-- Activity --
After locating "Acetoacetyl-[Acyl-Carrier Protein] Synthase" in the listing below, copy that line and each one after it exactly, ending with the line that has "3-oxo-dodecanoyl-[acyl-carrier protein] synthase".

-- Data excerpts --

One subsystem of 2021364.4 (emmamglass/bacterialvaginosis_interactions), a genome-scale metabolic model of Bifidobacteriaceae bacterium N170: 33 reactions and 5 genes.
The model file names no subsystems; reactions are grouped by the subsystem or pathway that their identifiers have in BiGG, VMH, KEGG or MetaCyc.

reaction | equation | compartment | EC | gene rule | PMID
Acyl-Coenzyme A Ligase | ATP + CoA + Palmitate -> PPi + AMP + Palmitoyl-CoA + H+ | cytosol | 6.2.1.3 | gvh:HMPREF9231_0834 or gvg:HMPREF0421_20805 or gvg:HMPREF0421_20952 | -
ACCOACr | ATP + Acetyl-CoA + H2CO3 -> Malonyl-CoA + ADP + Phosphate + H+ | cytosol | 6.4.1.2 | gvg:HMPREF0421_21230 | -
FabD | H+ + Malonyl-CoA + ACP <-> CoA + Malonyl-acyl-carrierprotein- | cytosol | 2.3.1.39, 2.3.1.85, 2.3.1.86 | gvg:HMPREF0421_21228 | -
3-oxoacyl-[acyl-carrier-protein] synthase | Myristoyl-ACP + Malonyl-acyl-carrierprotein- <-> 3-oxohexadecanoyl-acp + CO2 + ACP | cytosol | 2.3.1.179, 2.3.1.180, 2.3.1.41 | gvg:HMPREF0421_21228 | -
(3R)-3-Hydroxypalmitoyl-[acyl-carrier-protein]:NADP+ oxidoreductase | R-3-hydroxypalmitoyl-acyl-carrierprotein- + NADP + 2 H+ <-> NADPH + 3-oxohexadecanoyl-acp | cytosol | 1.1.1.100, 2.3.1.85, 2.3.1.86 | gvg:HMPREF0421_21228 | -
Acetoacetyl-[Acyl-Carrier Protein] Synthase | Acetyl-ACP + Malonyl-acyl-carrierprotein- <-> Acetoacetyl-ACP + CO2 + ACP | cytosol | 2.3.1.179, 2.3.1.180, 2.3.1.41 | gvg:HMPREF0421_21228 | -
(3R)-3-Hydroxybutanoyl-[acyl-carrier protein]:NADP+ oxidoreductase | (R)-3-Hydroxybutanoyl-[acyl-carrier protein] + NADP <-> NADPH + Acetoacetyl-ACP | cytosol | 1.1.1.100, 2.3.1.85, 2.3.1.86 | gvg:HMPREF0421_21228 | -
3-Oxoacyl-[Acyl-Carrier-Protein] Synthase Homolog | hexadecanoyl-acp + H+ + Malonyl-acyl-carrierprotein- <-> 3-Oxostearoyl-[acp] + CO2 + ACP | cytosol | 2.3.1.-, 2.3.1.179, 2.3.1.41 | gvg:HMPREF0421_21228 | -
Beta-Ketoacyl-Acp Synthetase | Dodecanoyl-ACP + Malonyl-acyl-carrierprotein- <-> CO2 + 3-oxotetradecanoyl-acp + ACP | cytosol | 2.3.1.179, 2.3.1.180, 2.3.1.41 | gvg:HMPREF0421_21228 | -
3-Oxo-Meristoyl-[Acyl-Carrier Protein] Reductase | HMA + NADP <-> 3-oxotetradecanoyl-acp + NADPH | cytosol | 1.1.1.100, 2.3.1.85, 2.3.1.86 | gvg:HMPREF0421_21228 | -
3-oxo-dodecanoyl-[acyl-carrier protein] synthase | Decanoyl-ACP + Malonyl-acyl-carrierprotein- <-> CO2 + 3-oxododecanoyl-acp + ACP | cytosol | 2.3.1.179, 2.3.1.180, 2.3.1.41 | gvg:HMPREF0421_21228 | -
3-Oxo-Dodecanoyl-[Acyl-Carrier Protein] Reductase | D-3-Hydroxydodecanoyl-[acp] + NADP <-> 3-oxododecanoyl-acp + NADPH | cytosol | 1.1.1.100, 2.3.1.85, 2.3.1.86 | gvg:HMPREF0421_21228 | -
3-oxo-decanoyl-[acyl-carrier protein] synthase | Octanoyl-ACP + Malonyl-acyl-carrierprotein- <-> 3-oxodecanoyl-acp + CO2 + ACP | cytosol | 2.3.1.179, 2.3.1.180, 2.3.1.41 | gvg:HMPREF0421_21228 | -
(3R)-3-Hydroxydecanoyl-[acyl-carrier-protein]:NADP+ oxidoreductase | (R)-3-Hydroxydecanoyl-[acyl-carrier protein] + NADP <-> NADPH + H+ + 3-oxodecanoyl-acp | cytosol | 1.1.1.100, 2.3.1.85, 2.3.1.86 | gvg:HMPREF0421_21228 | -
3-oxoacyl-[acyl-carrier-protein] synthase III, beta-ketoacyl-ACP synthase III / 3-ketoacyl-acyl carrier protein synthase III (KAS III) | Acetyl-CoA + ACP <-> CoA + Acetyl-ACP | cytosol | 2.3.1.179, 2.3.1.180, 2.3.1.38 | gvg:HMPREF0421_21228 | -
3-oxo-hexanoyl-[acyl-carrier protein] synthase | Butyryl-ACP + Malonyl-acyl-carrierprotein- <-> 3-Oxohexanoyl-[acp] + CO2 + ACP | cytosol | 2.3.1.179, 2.3.1.180, 2.3.1.41 | gvg:HMPREF0421_21228 | -
3-Hydroxyhexanoyl-[Acyl-Carrier Protein] Reductase | NADP + D-3-Hydroxyhexanoyl-[acp] <-> NADPH + 3-Oxohexanoyl-[acp] | cytosol | 1.1.1.100, 2.3.1.85, 2.3.1.86 | gvg:HMPREF0421_21228 | -
3-oxo-octanoyl-[acyl-carrier protein] synthase | H+ + Hexanoyl-ACP + Malonyl-acyl-carrierprotein- <-> CO2 + 3-oxooctanoyl-acp + ACP | cytosol | 2.3.1.179, 2.3.1.180, 2.3.1.41 | gvg:HMPREF0421_21228 | -
(3R)-3-Hydroxyoctanoyl-[acyl-carrier-protein]:NADP+ oxidoreductase | (R)-3-Hydroxyoctanoyl-[acyl-carrier protein] + NADP <-> 3-oxooctanoyl-acp + NADPH + H+ | cytosol | 1.1.1.100, 2.3.1.85, 2.3.1.86 | gvg:HMPREF0421_21228 | -
Trans Dodec-2-Enoyl-[Acp] Reductase | Dodecanoyl-ACP + NAD <-> (2E)-Dodecenoyl-[acp] + NADH + 2 H+ | cytosol | 1.3.1.9, 2.3.1.86 | gvg:HMPREF0421_21228 | -
Fatty-Acid Synthase | D-3-Hydroxydodecanoyl-[acp] <-> H2O + (2E)-Dodecenoyl-[acp] | cytosol | 2.3.1.85, 2.3.1.86, 4.2.1.58 | gvg:HMPREF0421_21228 | -
2enoyl-acp reductase (c10:0) | Decanoyl-ACP + NAD <-> (2E)-Decenoyl-[acp] + NADH + 2 H+ | cytosol | 1.3.1.9, 2.3.1.86 | gvg:HMPREF0421_21228 | -
Fatty-Acid Synthase | (R)-3-Hydroxydecanoyl-[acyl-carrier protein] <-> H2O + H+ + (2E)-Decenoyl-[acp] | cytosol | 2.3.1.85, 2.3.1.86, 4.2.1.58 | gvg:HMPREF0421_21228 | -
Fatty-Acid Synthase | (R)-3-Hydroxyoctanoyl-[acyl-carrier protein] <-> (2E)-Octenoyl-[acp] + H2O | cytosol | 2.3.1.85, 2.3.1.86, 4.2.1.58 | gvg:HMPREF0421_21228 | -
Trans Oct-2-Enoyl-[Acp] Reductase | Octanoyl-ACP + NAD <-> NADH + H+ + (2E)-Octenoyl-[acp] | cytosol | 1.3.1.9, 2.3.1.86 | gvg:HMPREF0421_21228 | -
Fatty-Acid Synthase | HMA <-> (2E)-Tetradecenoyl-[acp] + H2O | cytosol | 2.3.1.85, 2.3.1.86, 4.2.1.59 | gvg:HMPREF0421_21228 | -
C-acyltransferase(decarboxylating, oxoacyl- and enoyl-reducing) | NAD + Myristoyl-ACP <-> NADH + 2 H+ + (2E)-Tetradecenoyl-[acp] | cytosol | 1.3.1.9, 2.3.1.86 | gvg:HMPREF0421_21228 | -
2enoyl-acp reductase (c16:0) | NAD + hexadecanoyl-acp <-> (2E)-Hexadecenoyl-[acp] + NADH + H+ | cytosol | 1.3.1.9, 2.3.1.86 | gvg:HMPREF0421_21228 | -
Fatty-Acid Synthase | 2 H+ + R-3-hydroxypalmitoyl-acyl-carrierprotein- <-> H2O + (2E)-Hexadecenoyl-[acp] | cytosol | 2.3.1.85, 2.3.1.86, 4.2.1.61 | gvg:HMPREF0421_21228 | -
Trans Hex-2-Enoyl-[Acp]-Reductase | Hexanoyl-ACP + NAD <-> (2E)-Hexenoyl-[acp] + NADH + H+ | cytosol | 1.3.1.9, 2.3.1.86 | gvg:HMPREF0421_21228 | -
Fatty-Acid Synthase | D-3-Hydroxyhexanoyl-[acp] <-> H2O + (2E)-Hexenoyl-[acp] | cytosol | 2.3.1.85, 2.3.1.86, 4.2.1.58 | gvg:HMPREF0421_21228 | -
2enoyl-acp reductase (c4:0) | Butyryl-ACP + NAD <-> But-2-enoyl-[acyl-carrier protein] + NADH + 2 H+ | cytosol | 1.3.1.9, 2.3.1.86 | gvg:HMPREF0421_21228 | -
Crotonoyl-[Acyl-Carrier-Protein] Hydratase | (R)-3-Hydroxybutanoyl-[acyl-carrier protein] <-> H2O + But-2-enoyl-[acyl-carrier protein] | cytosol | 4.2.1.58 | gvg:HMPREF0421_21228 | -

Subsystem: Fatty acid biosynthesis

-- Result of this exercise --
Acetoacetyl-[Acyl-Carrier Protein] Synthase | Acetyl-ACP + Malonyl-acyl-carrierprotein- <-> Acetoacetyl-ACP + CO2 + ACP | cytosol | 2.3.1.179, 2.3.1.180, 2.3.1.41 | gvg:HMPREF0421_21228 | -
(3R)-3-Hydroxybutanoyl-[acyl-carrier protein]:NADP+ oxidoreductase | (R)-3-Hydroxybutanoyl-[acyl-carrier protein] + NADP <-> NADPH + Acetoacetyl-ACP | cytosol | 1.1.1.100, 2.3.1.85, 2.3.1.86 | gvg:HMPREF0421_21228 | -
3-Oxoacyl-[Acyl-Carrier-Protein] Synthase Homolog | hexadecanoyl-acp + H+ + Malonyl-acyl-carrierprotein- <-> 3-Oxostearoyl-[acp] + CO2 + ACP | cytosol | 2.3.1.-, 2.3.1.179, 2.3.1.41 | gvg:HMPREF0421_21228 | -
Beta-Ketoacyl-Acp Synthetase | Dodecanoyl-ACP + Malonyl-acyl-carrierprotein- <-> CO2 + 3-oxotetradecanoyl-acp + ACP | cytosol | 2.3.1.179, 2.3.1.180, 2.3.1.41 | gvg:HMPREF0421_21228 | -
3-Oxo-Meristoyl-[Acyl-Carrier Protein] Reductase | HMA + NADP <-> 3-oxotetradecanoyl-acp + NADPH | cytosol | 1.1.1.100, 2.3.1.85, 2.3.1.86 | gvg:HMPREF0421_21228 | -
3-oxo-dodecanoyl-[acyl-carrier protein] synthase | Decanoyl-ACP + Malonyl-acyl-carrierprotein- <-> CO2 + 3-oxododecanoyl-acp + ACP | cytosol | 2.3.1.179, 2.3.1.180, 2.3.1.41 | gvg:HMPREF0421_21228 | -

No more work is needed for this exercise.